Which means Life brings you surprises.
I'm sorry that I haven't written in a while. I simply haven't been inspired to write anything about anything pertinent to my subject matter or of any use to people who like me are still pursuing the VO dream. I've been running my own personal gauntlet and it's taken it's toll on me.
But I'm still here.
My parents have been married for over 40 years. They've had their ups and downs and a couple of times they almost threw in the towel, but in the end they stuck it out. I figured my marriage would be the same. We'd have our ups and downs, but as long as we remained committed to sticking together, we'd eventually find our way through. We'd come out the other side, perhaps a bit bruised and battered, but in the end, together.
I was wrong.
So I've been a single man again for about two weeks and so far it's been a quite a jarring experience. I haven't thought seriously about another woman for almost twenty years. Oh sure, I've had my random fantasies and flirtations.

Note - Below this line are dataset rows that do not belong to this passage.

A KEGG organism pathway
Organism: Mus musculus (house mouse) (Eukaryotes > Animals > Mammals > Rodents) (part 4 of 15)

Reaction sequence 26:
2) 4-Hydroxy-3-polyprenylbenzoate <=> 3,4-Dihydroxy-5-polyprenylbenzoate. 4-Hydroxy-3-polyprenylbenzoate + 2 Reduced [2Fe-2S] ferredoxin + Oxygen + 2 H+ <=> 3,4-Dihydroxy-5-polyprenylbenzoate + 2 Oxidized [2Fe-2S] ferredoxin + H2O (R08770, EC 1.14.15.45). Catalysed by 4-hydroxy-3-polyprenylbenzoate 5-hydroxylase / 2-methoxy-6-polyprenylphenol 4-hydroxylase: Coq6 (217707).
3) 3,4-Dihydroxy-5-polyprenylbenzoate <=> 3-Methoxy-4-hydroxy-5-polyprenylbenzoate. 3,4-Dihydroxy-5-polyprenylbenzoate + S-Adenosyl-L-methionine <=> 3-Methoxy-4-hydroxy-5-polyprenylbenzoate + S-Adenosyl-L-homocysteine (R08771, EC 2.1.1.114). Catalysed by polyprenyldihydroxybenzoate methyltransferase / 3-demethylubiquinol 3-O-methyltransferase: Coq3 (230027).
4) 3-Methoxy-4-hydroxy-5-polyprenylbenzoate <=> 2-Polyprenyl-6-methoxyphenol. 3-Methoxy-4-hydroxy-5-polyprenylbenzoate <=> 2-Polyprenyl-6-methoxyphenol + CO2 (R08772, EC 4.1.1.130). Catalysed by 4-hydroxy-3-methoxy-5-polyprenylbenzoate decarboxylase: Coq4 (227683).
5) 2-Polyprenyl-6-methoxyphenol <=> 2-Methoxy-6-all-trans-polyprenyl-1,4-benzoquinol. 2-Polyprenyl-6-methoxyphenol + 2 Reduced [2Fe-2S] ferredoxin + Oxygen + 2 H+ <=> 2-Methoxy-6-all-trans-polyprenyl-1,4-benzoquinol + 2 Oxidized [2Fe-2S] ferredoxin + H2O (R13426, EC 1.14.15.46). Catalysed by 4-hydroxy-3-polyprenylbenzoate 5-hydroxylase / 2-methoxy-6-polyprenylphenol 4-hydroxylase: Coq6.
6) 2-Methoxy-6-all-trans-polyprenyl-1,4-benzoquinol <=> 5-Methoxy-2-methyl-3-(all-trans-polyprenyl)benzene-1,4-diol. S-Adenosyl-L-methionine + 2-Methoxy-6-all-trans-polyprenyl-1,4-benzoquinol <=> S-Adenosyl-L-homocysteine + 5-Methoxy-2-methyl-3-(all-trans-polyprenyl)benzene-1,4-diol (R09737, EC 2.1.1.201). Catalysed by 2-methoxy-6-polyprenyl-1,4-benzoquinol methylase: Coq5 (52064).
7) 5-Methoxy-2-methyl-3-(all-trans-polyprenyl)benzene-1,4-diol => 2-Polyprenyl-3-methyl-6-methoxy-1,4-benzoquinone. Reaction R13456. No gene of this genome is placed on this step.
8) 2-Polyprenyl-3-methyl-6-methoxy-1,4-benzoquinone <=> 2-Polyprenyl-3-methyl-5-hydroxy-6-methoxy-1,4-benzoquinone. 2-Polyprenyl-3-methyl-6-methoxy-1,4-benzoquinone + NADH + Oxygen <=> 2-Polyprenyl-3-methyl-5-hydroxy-6-methoxy-1,4-benzoquinone + NAD+ + H2O (R13408, EC 1.14.13.253). Catalysed by 3-demethoxyubiquinone 3-hydroxylase (NADH): Coq7 (12850).
9) 2-Polyprenyl-3-methyl-5-hydroxy-6-methoxy-1,4-benzoquinone <=> Ubiquinone. 2-Polyprenyl-3-methyl-5-hydroxy-6-methoxy-1,4-benzoquinone + S-Adenosyl-L-methionine <=> Ubiquinone + S-Adenosyl-L-homocysteine (R08781, EC 2.1.1.64). Catalysed by polyprenyldihydroxybenzoate methyltransferase / 3-demethylubiquinol 3-O-methyltransferase: Coq3.

Reaction sequence 27:
1) D-Glucose 1-phosphate <=> UDP-glucose. UTP + D-Glucose 1-phosphate <=> Diphosphate + UDP-glucose (R00289, EC 2.7.7.9). Catalysed by UTP--glucose-1-phosphate uridylyltransferase: Ugp2 (216558).
2) UDP-glucose <=> UDP-glucuronate. Reaction R00286 (Ugdh), as in step 1 of reaction sequence 19.
3) UDP-glucuronate <=> beta-D-Glucuronoside. Reaction R01383 (Ugt2b38, Ugt2b34, Ugt2b37, Ugt1a2, Ugt2b5, Ugt2b36, Ugt2b35, Ugt1a10, Ugt1a7c, Ugt1a5, Ugt1a9, Ugt1a6b, Ugt1a1, Ugt2a2, Ugt1a8, Ugt2b1, Ugt2a3, Ugt2a1, Ugt1a6a), as in step 2 of reaction sequence 19.
4) beta-D-Glucuronoside <=> D-Glucuronate. Reaction R01478 (Gusb, Kl), as in step 3 of reaction sequence 19.
5) D-Glucuronate <=> L-Gulonate. Reaction R01481 (Akr1a1), as in step 4 of reaction sequence 19.
6) L-Gulonate <=> L-Gulono-1,4-lactone. L-Gulono-1,4-lactone + H2O <=> L-Gulonate (R02933, EC 3.1.1.17). Catalysed by gluconolactonase: Rgn (19733).
7) L-Gulono-1,4-lactone => Ascorbate. L-Gulono-1,4-lactone + Oxygen <=> L-xylo-Hexulonolactone + Hydrogen peroxide (R03184, EC 1.1.3.8). Catalysed by L-gulonolactone oxidase: Gulo (268756). Then: Ascorbate <=> L-xylo-Hexulonolactone (R00647). Non-enzymatic. Alternatively: L-Gulono-1,4-lactone + Oxygen <=> Ascorbate + Hydrogen peroxide (R10053, EC 1.1.3.8). Catalysed by L-gulonolactone oxidase: Gulo.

Perhaps even a dalliance or two, but always from the perspective of the safely married man. From the perspective of a newly single, fat, middle-aged, graying, balding and in general falling swiftly into a state of advanced decrepitude man, it's completely different. Actually, it's friggin terrifying.
If suffering and life experience make one a better actor, I should be getting an Oscar shortly. I actually hope it's true so that once I get back in gear, I get to booking work like nobodies business.
I know it will get better. I just hope it gets better soon.
La vida te da sorpresas, sorpresas te da la vida, Ay Dios!